-- Exercise --
Reply with nothing but the number of lines in the data below where the word "crassostreae" occurs.

[Records from a data collection]
________________________

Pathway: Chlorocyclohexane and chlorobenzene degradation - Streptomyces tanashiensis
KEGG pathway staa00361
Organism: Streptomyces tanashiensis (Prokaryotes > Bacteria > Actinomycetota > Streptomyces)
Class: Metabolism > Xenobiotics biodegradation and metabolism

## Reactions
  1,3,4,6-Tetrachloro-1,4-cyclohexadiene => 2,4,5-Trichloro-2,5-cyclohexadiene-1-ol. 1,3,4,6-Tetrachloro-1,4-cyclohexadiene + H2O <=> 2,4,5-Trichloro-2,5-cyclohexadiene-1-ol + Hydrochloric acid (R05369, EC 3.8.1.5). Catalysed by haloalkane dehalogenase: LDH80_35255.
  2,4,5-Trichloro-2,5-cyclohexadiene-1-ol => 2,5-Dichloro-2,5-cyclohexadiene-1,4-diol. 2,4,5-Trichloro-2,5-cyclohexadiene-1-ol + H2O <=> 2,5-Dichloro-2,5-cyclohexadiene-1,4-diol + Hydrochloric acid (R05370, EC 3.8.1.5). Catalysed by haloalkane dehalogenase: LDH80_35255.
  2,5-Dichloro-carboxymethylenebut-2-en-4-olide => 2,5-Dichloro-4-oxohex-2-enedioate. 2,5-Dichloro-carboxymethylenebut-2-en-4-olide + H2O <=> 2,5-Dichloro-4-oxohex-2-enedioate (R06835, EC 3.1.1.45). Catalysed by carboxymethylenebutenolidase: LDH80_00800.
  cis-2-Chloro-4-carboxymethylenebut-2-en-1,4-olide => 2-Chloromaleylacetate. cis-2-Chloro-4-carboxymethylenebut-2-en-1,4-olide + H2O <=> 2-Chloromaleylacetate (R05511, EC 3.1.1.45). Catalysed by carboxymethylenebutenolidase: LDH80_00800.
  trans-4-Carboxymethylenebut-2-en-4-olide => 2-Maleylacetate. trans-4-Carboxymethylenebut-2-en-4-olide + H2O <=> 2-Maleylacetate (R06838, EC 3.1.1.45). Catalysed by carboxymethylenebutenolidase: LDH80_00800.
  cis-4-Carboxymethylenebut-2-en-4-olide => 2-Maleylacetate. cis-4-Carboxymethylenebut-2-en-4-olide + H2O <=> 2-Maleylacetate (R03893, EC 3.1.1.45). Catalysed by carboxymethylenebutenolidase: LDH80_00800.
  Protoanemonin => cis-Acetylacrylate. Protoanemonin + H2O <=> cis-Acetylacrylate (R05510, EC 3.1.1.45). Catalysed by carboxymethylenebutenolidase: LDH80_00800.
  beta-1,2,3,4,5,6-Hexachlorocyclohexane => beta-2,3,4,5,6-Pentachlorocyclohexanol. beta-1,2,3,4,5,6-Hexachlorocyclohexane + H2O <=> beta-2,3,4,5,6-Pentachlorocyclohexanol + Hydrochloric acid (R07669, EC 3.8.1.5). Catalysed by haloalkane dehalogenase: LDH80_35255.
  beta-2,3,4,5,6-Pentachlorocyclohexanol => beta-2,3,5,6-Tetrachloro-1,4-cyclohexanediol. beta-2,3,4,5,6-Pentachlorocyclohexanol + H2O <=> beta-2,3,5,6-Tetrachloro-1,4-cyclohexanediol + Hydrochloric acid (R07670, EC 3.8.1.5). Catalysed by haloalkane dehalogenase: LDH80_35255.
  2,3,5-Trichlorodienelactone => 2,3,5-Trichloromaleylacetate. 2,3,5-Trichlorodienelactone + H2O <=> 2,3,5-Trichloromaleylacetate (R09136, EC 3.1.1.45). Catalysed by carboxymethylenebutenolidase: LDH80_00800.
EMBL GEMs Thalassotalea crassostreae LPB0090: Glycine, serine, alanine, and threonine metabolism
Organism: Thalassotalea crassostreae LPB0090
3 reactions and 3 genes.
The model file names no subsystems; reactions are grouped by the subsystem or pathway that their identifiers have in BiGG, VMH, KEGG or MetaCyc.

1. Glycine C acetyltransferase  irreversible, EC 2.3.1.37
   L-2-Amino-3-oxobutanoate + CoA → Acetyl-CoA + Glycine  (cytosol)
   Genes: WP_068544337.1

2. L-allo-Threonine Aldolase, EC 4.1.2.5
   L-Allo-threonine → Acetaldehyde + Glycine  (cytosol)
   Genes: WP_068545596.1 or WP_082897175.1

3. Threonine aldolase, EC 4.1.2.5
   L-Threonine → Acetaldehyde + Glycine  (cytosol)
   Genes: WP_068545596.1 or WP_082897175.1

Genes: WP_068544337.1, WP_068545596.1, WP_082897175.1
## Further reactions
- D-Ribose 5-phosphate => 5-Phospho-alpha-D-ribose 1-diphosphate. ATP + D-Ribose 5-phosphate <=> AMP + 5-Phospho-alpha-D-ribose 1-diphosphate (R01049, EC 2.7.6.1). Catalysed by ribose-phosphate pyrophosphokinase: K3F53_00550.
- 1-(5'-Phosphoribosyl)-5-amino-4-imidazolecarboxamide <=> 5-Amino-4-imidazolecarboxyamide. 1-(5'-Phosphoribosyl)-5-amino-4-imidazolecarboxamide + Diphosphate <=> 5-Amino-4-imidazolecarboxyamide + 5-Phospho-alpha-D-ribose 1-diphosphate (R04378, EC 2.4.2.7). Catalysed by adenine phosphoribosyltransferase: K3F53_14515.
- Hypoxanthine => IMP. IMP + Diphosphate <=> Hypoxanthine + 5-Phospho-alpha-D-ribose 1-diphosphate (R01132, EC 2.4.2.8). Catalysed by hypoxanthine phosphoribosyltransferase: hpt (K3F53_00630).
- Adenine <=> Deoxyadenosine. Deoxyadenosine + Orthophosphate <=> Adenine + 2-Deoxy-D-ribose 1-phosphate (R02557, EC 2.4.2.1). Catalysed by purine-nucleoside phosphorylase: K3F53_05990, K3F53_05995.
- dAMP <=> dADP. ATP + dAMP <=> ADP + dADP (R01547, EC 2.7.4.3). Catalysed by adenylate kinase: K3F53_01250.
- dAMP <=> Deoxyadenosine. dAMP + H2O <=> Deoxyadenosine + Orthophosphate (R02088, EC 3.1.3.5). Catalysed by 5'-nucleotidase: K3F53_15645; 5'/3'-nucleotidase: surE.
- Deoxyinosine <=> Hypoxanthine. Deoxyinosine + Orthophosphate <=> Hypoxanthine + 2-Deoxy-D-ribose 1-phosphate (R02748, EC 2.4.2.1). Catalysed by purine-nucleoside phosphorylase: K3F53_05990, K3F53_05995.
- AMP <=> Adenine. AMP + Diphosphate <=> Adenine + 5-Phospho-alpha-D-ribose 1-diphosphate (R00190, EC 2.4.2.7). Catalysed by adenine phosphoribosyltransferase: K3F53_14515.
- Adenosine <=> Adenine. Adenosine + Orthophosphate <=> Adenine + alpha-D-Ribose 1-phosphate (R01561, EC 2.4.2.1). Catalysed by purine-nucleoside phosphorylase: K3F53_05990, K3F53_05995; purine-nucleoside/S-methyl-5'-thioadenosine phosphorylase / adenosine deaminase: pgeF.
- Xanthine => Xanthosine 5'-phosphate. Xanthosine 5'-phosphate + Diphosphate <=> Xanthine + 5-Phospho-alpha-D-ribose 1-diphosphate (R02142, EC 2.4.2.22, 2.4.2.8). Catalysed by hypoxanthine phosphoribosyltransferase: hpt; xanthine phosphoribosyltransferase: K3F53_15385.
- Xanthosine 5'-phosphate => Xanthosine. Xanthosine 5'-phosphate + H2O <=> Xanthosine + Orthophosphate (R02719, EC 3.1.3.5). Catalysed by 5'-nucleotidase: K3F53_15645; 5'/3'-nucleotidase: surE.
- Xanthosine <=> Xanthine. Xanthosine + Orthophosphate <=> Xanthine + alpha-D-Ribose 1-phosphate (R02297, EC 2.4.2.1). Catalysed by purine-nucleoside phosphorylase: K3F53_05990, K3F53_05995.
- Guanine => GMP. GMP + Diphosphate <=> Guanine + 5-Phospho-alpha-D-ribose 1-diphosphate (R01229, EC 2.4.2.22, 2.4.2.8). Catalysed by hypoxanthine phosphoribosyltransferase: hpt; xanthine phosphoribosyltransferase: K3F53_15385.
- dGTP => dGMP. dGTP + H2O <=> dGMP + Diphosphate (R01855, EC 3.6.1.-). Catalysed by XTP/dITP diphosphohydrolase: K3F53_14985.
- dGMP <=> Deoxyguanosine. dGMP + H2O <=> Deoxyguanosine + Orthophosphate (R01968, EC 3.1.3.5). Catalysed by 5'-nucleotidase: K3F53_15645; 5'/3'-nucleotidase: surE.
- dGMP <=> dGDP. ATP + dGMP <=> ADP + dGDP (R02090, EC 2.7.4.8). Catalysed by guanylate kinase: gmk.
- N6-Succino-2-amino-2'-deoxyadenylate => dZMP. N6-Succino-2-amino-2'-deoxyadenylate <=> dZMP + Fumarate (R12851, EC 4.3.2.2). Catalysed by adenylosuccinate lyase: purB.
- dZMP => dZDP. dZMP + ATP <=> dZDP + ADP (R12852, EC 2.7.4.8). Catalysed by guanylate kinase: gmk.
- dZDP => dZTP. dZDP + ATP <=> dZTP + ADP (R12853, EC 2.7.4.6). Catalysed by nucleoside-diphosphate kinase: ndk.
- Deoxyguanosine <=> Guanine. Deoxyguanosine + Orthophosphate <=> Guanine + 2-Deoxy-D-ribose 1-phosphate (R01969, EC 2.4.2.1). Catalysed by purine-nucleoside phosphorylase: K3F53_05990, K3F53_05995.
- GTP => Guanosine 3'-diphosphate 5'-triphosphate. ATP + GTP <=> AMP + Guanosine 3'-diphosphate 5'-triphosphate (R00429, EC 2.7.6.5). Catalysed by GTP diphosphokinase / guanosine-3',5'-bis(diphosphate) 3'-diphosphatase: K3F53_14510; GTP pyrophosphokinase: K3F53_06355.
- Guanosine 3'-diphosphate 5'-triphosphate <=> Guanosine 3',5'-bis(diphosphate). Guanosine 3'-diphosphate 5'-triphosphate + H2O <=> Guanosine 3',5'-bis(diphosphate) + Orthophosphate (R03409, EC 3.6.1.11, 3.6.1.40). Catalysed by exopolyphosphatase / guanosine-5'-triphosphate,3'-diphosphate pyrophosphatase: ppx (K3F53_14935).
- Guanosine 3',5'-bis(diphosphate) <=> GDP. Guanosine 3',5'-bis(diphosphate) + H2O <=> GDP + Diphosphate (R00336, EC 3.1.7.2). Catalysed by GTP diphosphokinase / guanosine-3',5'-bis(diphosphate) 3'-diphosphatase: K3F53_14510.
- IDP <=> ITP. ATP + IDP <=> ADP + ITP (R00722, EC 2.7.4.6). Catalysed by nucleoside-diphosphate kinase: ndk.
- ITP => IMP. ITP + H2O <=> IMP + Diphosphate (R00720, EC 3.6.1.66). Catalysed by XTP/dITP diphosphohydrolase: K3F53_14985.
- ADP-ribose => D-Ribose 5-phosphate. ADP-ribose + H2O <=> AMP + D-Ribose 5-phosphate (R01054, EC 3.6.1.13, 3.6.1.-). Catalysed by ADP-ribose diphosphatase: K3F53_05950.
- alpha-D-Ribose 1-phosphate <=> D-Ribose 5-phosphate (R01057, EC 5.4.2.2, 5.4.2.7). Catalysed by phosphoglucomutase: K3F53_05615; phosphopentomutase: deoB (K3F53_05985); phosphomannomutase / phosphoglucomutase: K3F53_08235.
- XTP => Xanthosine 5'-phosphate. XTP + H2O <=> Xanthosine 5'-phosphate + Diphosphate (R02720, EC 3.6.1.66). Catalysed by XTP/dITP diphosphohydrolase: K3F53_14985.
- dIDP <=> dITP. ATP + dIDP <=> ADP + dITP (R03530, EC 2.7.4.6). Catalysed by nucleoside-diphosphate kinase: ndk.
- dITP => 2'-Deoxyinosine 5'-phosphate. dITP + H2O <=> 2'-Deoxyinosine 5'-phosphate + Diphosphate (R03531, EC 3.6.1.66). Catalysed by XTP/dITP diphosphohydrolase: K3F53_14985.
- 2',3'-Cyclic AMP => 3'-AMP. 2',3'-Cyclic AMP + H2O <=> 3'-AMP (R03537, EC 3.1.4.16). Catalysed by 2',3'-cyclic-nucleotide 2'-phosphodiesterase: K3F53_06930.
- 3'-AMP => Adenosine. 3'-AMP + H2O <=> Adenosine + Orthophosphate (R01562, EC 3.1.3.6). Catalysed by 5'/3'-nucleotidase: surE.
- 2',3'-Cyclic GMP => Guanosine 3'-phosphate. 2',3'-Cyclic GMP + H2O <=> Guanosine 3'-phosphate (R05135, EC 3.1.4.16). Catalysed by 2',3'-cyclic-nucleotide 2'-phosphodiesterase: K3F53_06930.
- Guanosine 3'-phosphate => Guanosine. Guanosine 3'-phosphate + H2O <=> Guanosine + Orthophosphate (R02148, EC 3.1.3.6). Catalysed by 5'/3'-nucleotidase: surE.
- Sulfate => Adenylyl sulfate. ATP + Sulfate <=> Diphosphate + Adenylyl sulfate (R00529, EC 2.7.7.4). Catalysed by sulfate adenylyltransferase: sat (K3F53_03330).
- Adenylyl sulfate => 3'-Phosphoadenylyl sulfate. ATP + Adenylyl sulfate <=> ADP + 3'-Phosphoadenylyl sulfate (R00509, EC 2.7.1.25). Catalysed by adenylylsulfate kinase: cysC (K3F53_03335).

________________________

-- Task output --
2